Wu and her collaborators sought a sweet spot between these two approaches.
For his or her method, they select a subset of tasks and train one algorithm for every task independently. Importantly, they strategically select individual tasks that are most probably to enhance the algorithm’s overall performance on all tasks.
They leverage a standard trick from the reinforcement learning field called zero-shot transfer learning, through which an already trained model is applied to a brand new task without being further trained. With transfer learning, the model often performs remarkably well on the brand new neighbor task.
“We understand it could be ideal to coach on all of the tasks, but we wondered if we could get away with training on a subset of those tasks, apply the result to all of the tasks, and still see a performance increase,” Wu says.
To discover which tasks they need to select to maximise expected performance, the researchers developed an algorithm called Model-Based Transfer Learning (MBTL).
The MBTL algorithm has two pieces. For one, it models how well each algorithm would perform if it were trained independently on one task. Then it models how much each algorithm’s performance would degrade if it were transferred to one another task, an idea referred to as generalization performance.
Explicitly modeling generalization performance allows MBTL to estimate the worth of coaching on a brand new task.
MBTL does this sequentially, selecting the duty which ends up in the best performance gain first, then choosing additional tasks that provide the most important subsequent marginal improvements to overall performance.
Since MBTL only focuses on essentially the most promising tasks, it will possibly dramatically improve the efficiency of the training process.
Reducing training costs
When the researchers tested this method on simulated tasks, including controlling traffic signals, managing real-time speed advisories, and executing several classic control tasks, it was five to 50 times more efficient than other methods.
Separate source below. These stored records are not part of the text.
Galactose metabolism in Wickerhamiella sorbophila

Class: Carbohydrate metabolism. Proteins placed by automatic annotation (unreviewed entries).

Member: galactokinase (EC 2.7.1.6). Genes: B9G98_04184 (A0A2T0FNK4)
  alpha-D-galactose + ATP = alpha-D-galactose 1-phosphate + ADP + H(+) [RHEA:13553]
Member: UDP-glucose--hexose-1-phosphate uridylyltransferase (EC 2.7.7.12). Genes: B9G98_03940 (A0A2T0FMW6)
  alpha-D-galactose 1-phosphate + UDP-alpha-D-glucose = alpha-D-glucose 1-phosphate + UDP-alpha-D-galactose [RHEA:13989]
Member: UDP-glucose 4-epimerase (EC 5.1.3.2). Genes: B9G98_04466 (A0A2T0FPC9)
  UDP-alpha-D-glucose = UDP-alpha-D-galactose [RHEA:22168]
Organism: Cyclonatronum proteinivorum. Proteins placed by automatic annotation (unreviewed entries).

Member: UDP-glucose 4-epimerase (EC 5.1.3.2). Genes: CYPRO_1991 (A0A345UL89)
  UDP-alpha-D-glucose = UDP-alpha-D-galactose [RHEA:22168]

Pathway: galactose metabolism (carbohydrate metabolism) in Cyclonatronum proteinivorum.
Hydrolases: acting on carbon-carbon bonds (EC 3.7) in the metabolic network rhea_SALTY of Salmonella typhimurium (strain LT2 / SGSC1412 / ATCC 700720)

- cobalt-precorrin 5A hydrolase: H(+) + Co-precorrin-5B + acetaldehyde <=> Co-precorrin-5A + H2O [generic compartment 1]. Genes: cbiG. EC 3.7.1.12
Organism: Beta vulgaris subsp. vulgaris
Source: MapMan bin assignment (MapMan store resource 534)

Genes assigned to this bin (1):
- bv1_022750_mgnp

MapMan bin: Cell division > cell cycle organisation > cell cycle control > CYCLIN regulatory protein activities > regulatory protein (CYCJ18)
Identifier: 13.2.1.1.6
Parent terms: is a Cell division > cell cycle organisation > cell cycle control > CYCLIN regulatory protein activities
Chlorophyll degradation in Morella rubra

Class: Porphyrin-containing compound metabolism. Proteins placed by automatic annotation (unreviewed entries).

Other members. Genes: CJ030_MR3G014471 (A0A6A1VYT2)
Pathway: Pantothenate and CoA biosynthesis - Rugamonas sp. DEMB1
KEGG pathway rug00770
Organism: Rugamonas sp. DEMB1 (Prokaryotes > Bacteria > Betaproteobacteria > Rugamonas)
Class: Metabolism > Metabolism of cofactors and vitamins

[Pantothenate biosynthesis, valine/L-aspartate => pantothenate (module M00119, partly present)]
1. L-Valine <=> 3-Methyl-2-oxobutanoic acid. L-Valine + 2-Oxoglutarate <=> 3-Methyl-2-oxobutanoic acid + L-Glutamate (R01214, EC 2.6.1.42). Catalysed by branched-chain amino acid aminotransferase: QC826_11560.
2. 3-Methyl-2-oxobutanoic acid => 2-Dehydropantoate. 5,10-Methylenetetrahydrofolate + 3-Methyl-2-oxobutanoic acid + H2O <=> Tetrahydrofolate + 2-Dehydropantoate (R01226, EC 2.1.2.11). Catalysed by 3-methyl-2-oxobutanoate hydroxymethyltransferase: panB (QC826_01405).
3. 2-Dehydropantoate <=> (R)-Pantoate. (R)-Pantoate + NADP+ <=> 2-Dehydropantoate + NADPH + H+ (R02472, EC 1.1.1.169). Catalysed by 2-dehydropantoate 2-reductase: QC826_04015, QC826_18000.
4. New starting compound: L-Aspartate => beta-Alanine. L-Aspartate <=> beta-Alanine + CO2 (R00489, EC 4.1.1.11). Catalysed by aspartate 1-decarboxylase: QC826_26830.
5. (R)-Pantoate + beta-Alanine => Pantothenate. Reaction R02473. No gene of this genome is placed on this step.

[Coenzyme A biosynthesis, pantothenate => CoA (module M00120, partly present)]
1. Pantothenate => D-4'-Phosphopantothenate. ATP + Pantothenate <=> ADP + D-4'-Phosphopantothenate (R03018, EC 2.7.1.33). Catalysed by type III pantothenate kinase: QC826_25060.
2. D-4'-Phosphopantothenate => (R)-4'-Phosphopantothenoyl-L-cysteine. Reaction R04230 or R04231. No gene of this genome is placed on this step.
3. (R)-4'-Phosphopantothenoyl-L-cysteine => Pantetheine 4'-phosphate. Reaction R03269. No gene of this genome is placed on this step.
4. Pantetheine 4'-phosphate <=> Dephospho-CoA. ATP + Pantetheine 4'-phosphate <=> Diphosphate + Dephospho-CoA (R03035, EC 2.7.7.3). Catalysed by pantetheine-phosphate adenylyltransferase: coaD (QC826_29300).
5. Dephospho-CoA => CoA. ATP + Dephospho-CoA <=> ADP + CoA (R00130, EC 2.7.1.24). Catalysed by dephospho-CoA kinase: coaE (QC826_24020).

[Further reactions]
* 3-Aminopropanal => beta-Alanine. 3-Aminopropanal + NAD+ + H2O <=> beta-Alanine + NADH + H+ (R00904, EC 1.2.1.3). Catalysed by aldehyde dehydrogenase (NAD+): QC826_17975.
* CoA + Apo-[acyl-carrier protein] => Acyl-carrier protein + Adenosine 3',5'-bisphosphate. CoA + Apo-[acyl-carrier protein] <=> Adenosine 3',5'-bisphosphate + Acyl-carrier protein (R01625, EC 2.7.8.7, 2.7.8.-). Catalysed by holo-[acyl-carrier protein] synthase: acpS (QC826_09275); 4'-phosphopantetheinyl transferase: QC826_01050, QC826_06955.
* Pyruvate => (S)-2-Acetolactate. (S)-2-Acetolactate + CO2 <=> 2 Pyruvate (R00226, EC 2.2.1.6). Catalysed by acetolactate synthase I/II/III large subunit: QC826_07870, QC826_14785, QC826_24245; acetolactate synthase I/III small subunit: ilvN (QC826_07875).
* (S)-2-Acetolactate => (R)-2,3-Dihydroxy-3-methylbutanoate. (R)-2,3-Dihydroxy-3-methylbutanoate + NADP+ <=> (S)-2-Acetolactate + NADPH + H+ (R04439, EC 1.1.1.86). Catalysed by ketol-acid reductoisomerase: ilvC (QC826_07880).
* (R)-2,3-Dihydroxy-3-methylbutanoate => 3-Methyl-2-oxobutanoic acid. (R)-2,3-Dihydroxy-3-methylbutanoate <=> 3-Methyl-2-oxobutanoic acid + H2O (R04441, EC 4.2.1.9). Catalysed by dihydroxy-acid dehydratase: ilvD (QC826_04600).
* 5,6-Dihydrouracil => 3-Ureidopropionate. 5,6-Dihydrouracil + H2O <=> 3-Ureidopropionate (R02269, EC 3.5.2.2). Catalysed by dihydropyrimidinase: hydA (QC826_23690).
* 3-Ureidopropionate => beta-Alanine. 3-Ureidopropionate + H2O <=> beta-Alanine + CO2 + Ammonia (R00905, EC 3.5.1.6). Catalysed by beta-ureidopropionase / N-carbamoyl-L-amino-acid hydrolase: QC826_14280, QC826_23685.
* Pantetheine => Pantetheine 4'-phosphate. ATP + Pantetheine <=> ADP + Pantetheine 4'-phosphate (R02971, EC 2.7.1.33). Catalysed by type III pantothenate kinase: QC826_25060.
* N-((R)-Pantothenoyl)-L-cysteine => (R)-4'-Phosphopantothenoyl-L-cysteine. ATP + N-((R)-Pantothenoyl)-L-cysteine <=> ADP + (R)-4'-Phosphopantothenoyl-L-cysteine (R04391, EC 2.7.1.33). Catalysed by type III pantothenate kinase: QC826_25060.

[Modules complete in this genome]
* Valine/isoleucine biosynthesis, pyruvate => valine / 2-oxobutanoate => isoleucine (M00019)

This implies they might arrive at the identical solution by training on far less data. For example, with a 50x efficiency boost, the MBTL algorithm could train on just two tasks and achieve the identical performance as a typical method which uses data from 100 tasks.
“From the attitude of the 2 foremost approaches, which means data from the opposite 98 tasks was not needed or that training on all 100 tasks is confusing to the algorithm, so the performance finally ends up worse than ours,” Wu says.
With MBTL, adding even a small amount of additional training time could lead on to significantly better performance.
In the longer term, the researchers plan to design MBTL algorithms that may extend to more complex problems, corresponding to high-dimensional task spaces. Also they are occupied with applying their approach to real-world problems, especially in next-generation mobility systems.
The research is funded, partly, by a National Science Foundation CAREER Award, the Kwanjeong Educational Foundation PhD Scholarship Program, and an Amazon Robotics PhD Fellowship.